Likewise, the men in these stories are mostly rich, apathetic and fully absorbed in the depravities of this dying world, whether it’s the small-time village electrician Nawabdin or the oligarchs of the Harouni family and their patrons, using the well-entrenched and well-oiled system of patronage to their base advantage — winning voters, bedding mistresses or making a quick buck. In this world, the ways and means of making profits are as skewed as the concepts of justice and fairplay. Yet, there are men like Murad Talwan from the short story ‘Lily,’ who represent a hope that with their foreign education and liberal, sophisticated views, feudalism could yet be reformed from within and saved from total collapse. However, such redemptive qualities are surrendered very quickly at the altar of self and ego by each of the male characters in the collection.

The writer cleverly avoids ascribing a time period to his stories, yet at various points the stories are peppered with his ingenious nods to historical references. Consequently, one gets a hint of how feudalism in Pakistan has survived well into the 1990s and post 9/11, when the feudal oligarchs merely transformed themselves into businessmen; this success is undoubtedly owed to their collaboration with the military, the bureaucracy and the police. Feudalism is well and alive in Pakistan, and it is more than just a mindset, unlike what some Pakistani intellectuals claim. But as two of the characters in these stories, Makhdoom Talwan and Lily, in a contemporary nod to the ambitious Tancredi, desperate to save the declining Sicilian aristocracy from ruin in Lampedusa’s celebrated novel Il Gattopardo (The Leopard), do recognise the fact that it is ultimately an artificial and decaying world. And unless the parasitic inhabitants of this world address the central issues of land reform and socio-economic justice (both for the peasant and the woman), it is bound to collapse. To quote Tancredi, “If we want things to stay as they are, things will have to change.” The sooner this is recognised by the young Bhutto-Zardaris, Legharis, Gill….anis and Khars now dominating Pakistan’s parliament, the better.
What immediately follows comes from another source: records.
Fatty acid elongation in Chimaeribacter californicus
Subsystem of 2060067.5 (emmamglass/ProbioticsAndWomensHealth), a genome-scale metabolic model of Chimaeribacter californicus. It holds 18 reactions and 6 genes.
The model file names no subsystems; reactions are grouped by the subsystem or pathway that their identifiers have in BiGG, VMH, KEGG or MetaCyc.

1. 3-ketoacyl-CoA thiolase, EC 2.3.1.16
   3-Oxododecanoyl-CoA + CoA ⇌ Acetyl-CoA + Decanoyl-CoA  (cytosol)
   Genes: eame:GXP68_06420 or sfw:WN53_09775 or serm:CLM71_14555

2. Acetyl-Coa C-Acyltransferase, Putative / 3-Ketoacyl-Coa Thiolase, Putative, EC 2.3.1.16, 2.3.1.9
   Acetyl-CoA + Butyryl-CoA ⇌ 3-Oxohexanoyl-CoA + CoA  (cytosol)
   Genes: eame:GXP68_06420 or sfw:WN53_09775 or serm:CLM71_14555

3. 3-Hydroxyacyl-Coa Dehydrogenase (C6:0), EC 1.1.1.211, 1.1.1.35
   NADH + H+ + 3-Oxohexanoyl-CoA ⇌ NAD + (S)-Hydroxyhexanoyl-CoA  (cytosol)
   Genes: srz:AXX16_1906 or smar:SM39_4246

4. Enoyl-Coa Hydratase (C6:0), EC 4.2.1.-, 4.2.1.17, 4.2.1.74
   (S)-Hydroxyhexanoyl-CoA ⇌ H2O + (2E)-Hexenoyl-CoA  (cytosol)
   Genes: srz:AXX16_1906 or dex:HWD60_13890 or smar:SM39_4246

5. 3-ketoacyl-CoA thiolase, EC 2.3.1.155, 2.3.1.16
   3-Oxopalmitoyl-CoA + CoA ⇌ Acetyl-CoA + Myristoyl-CoA  (cytosol)
   Genes: eame:GXP68_06420 or sfw:WN53_09775 or serm:CLM71_14555

6. Acetyl-Coa C-Acyltransferase, Putative / 3-Ketoacyl-Coa Thiolase, Putative, EC 2.3.1.16
   Acetyl-CoA + Hexanoyl-CoA ⇌ 3-Oxooctanoyl-CoA + CoA  (cytosol)
   Genes: eame:GXP68_06420 or sfw:WN53_09775 or serm:CLM71_14555

7. 3-Hydroxyacyl-Coa Dehydrogenase (C8:0), EC 1.1.1.211, 1.1.1.35
   NADH + H+ + 3-Oxooctanoyl-CoA ⇌ (S)-Hydroxyoctanoyl-CoA + NAD  (cytosol)
   Genes: srz:AXX16_1906 or smar:SM39_4246

8. Enoyl-Coa Hydratase (C8:0), EC 4.2.1.17, 4.2.1.74
   (S)-Hydroxyoctanoyl-CoA ⇌ H2O + (2E)-Octenoyl-CoA  (cytosol)
   Genes: srz:AXX16_1906 or dex:HWD60_13890 or smar:SM39_4246

9. 3-ketoacyl-CoA thiolase, EC 2.3.1.16
   3-Oxotetradecanoyl-CoA + CoA ⇌ Acetyl-CoA + Lauroyl-CoA  (cytosol)
   Genes: eame:GXP68_06420 or sfw:WN53_09775 or serm:CLM71_14555

10. 3-ketoacyl-CoA thiolase, EC 2.3.1.16
   3-Oxodecanoyl-CoA + CoA ⇌ Acetyl-CoA + Octanoyl-CoA  (cytosol)
   Genes: eame:GXP68_06420 or sfw:WN53_09775 or serm:CLM71_14555

11. Enoyl-Coa Hydratase (C10:0), EC 4.2.1.17, 4.2.1.74
   (S)-Hydroxydecanoyl-CoA ⇌ H2O + (2E)-Decenoyl-CoA  (cytosol)
   Genes: srz:AXX16_1906 or dex:HWD60_13890 or smar:SM39_4246

12. 3-Hydroxyacyl-Coa Dehydrogenase (C12:0), EC 1.1.1.211, 1.1.1.35
   NADH + H+ + 3-Oxododecanoyl-CoA ⇌ (S)-3-Hydroxydodecanoyl-CoA + NAD  (cytosol)
   Genes: srz:AXX16_1906 or smar:SM39_4246

13. Enoyl-Coa Hydratase (C12:0), EC 4.2.1.17, 4.2.1.74
   (S)-3-Hydroxydodecanoyl-CoA ⇌ H2O + (2E)-Dodecenoyl-CoA  (cytosol)
   Genes: srz:AXX16_1906 or dex:HWD60_13890 or smar:SM39_4246

14. 3-Hydroxyacyl-Coa Dehydrogenase (C14:0), EC 1.1.1.211, 1.1.1.35
   NADH + H+ + 3-Oxotetradecanoyl-CoA ⇌ (S)-3-Hydroxytetradecanoyl-CoA + NAD  (cytosol)
   Genes: srz:AXX16_1906 or smar:SM39_4246

15. Enoyl-Coa Hydratase (C14:0), EC 4.2.1.17, 4.2.1.74
   (S)-3-Hydroxytetradecanoyl-CoA ⇌ H2O + (2E)-Tetradecenoyl-CoA  (cytosol)
   Genes: srz:AXX16_1906 or dex:HWD60_13890 or smar:SM39_4246

16. 3-Hydroxyacyl-Coa Dehydrogenase (C16:0), EC 1.1.1.211, 1.1.1.35
   NADH + H+ + 3-Oxopalmitoyl-CoA ⇌ (S)-3-Hydroxyhexadecanoyl-CoA + NAD  (cytosol)
   Genes: srz:AXX16_1906 or smar:SM39_4246

17. Enoyl-Coa Hydratase (C16:0), EC 4.2.1.17, 4.2.1.74
   (S)-3-Hydroxyhexadecanoyl-CoA ⇌ H2O + (2E)-Hexadecenoyl-CoA  (cytosol)
   Genes: srz:AXX16_1906 or dex:HWD60_13890 or smar:SM39_4246

18. (3S)-3-Hydroxyacyl-CoA hydro-lyase, EC 4.2.1.-, 4.2.1.134, 4.2.1.17
   (S)-3-Hydroxyacyl-CoA ⇌ trans-2-Enoyl-CoA + H2O  (cytosol)
   Genes: dex:HWD60_13890

Genes: eame:GXP68_06420, sfw:WN53_09775, serm:CLM71_14555, srz:AXX16_1906, smar:SM39_4246, dex:HWD60_13890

One wishes Mueenuddin had also exposed the role established religion plays in reinforcing the coercive power of feudalism, apart from the mullah’s nominal role in performing legal marriages and overzealously sanctifying illegitimate liaisons.

Whatever one’s disagreements with Mueenuddin’s depiction of Pakistan’s feudal milieu and its appended leisure class, he deserves to be commended for breaking into hitherto uncharted terrain in Pakistani English writing.

The writer is a social scientist, translator, book critic and a prize-winning dramatic reader based in Lahore.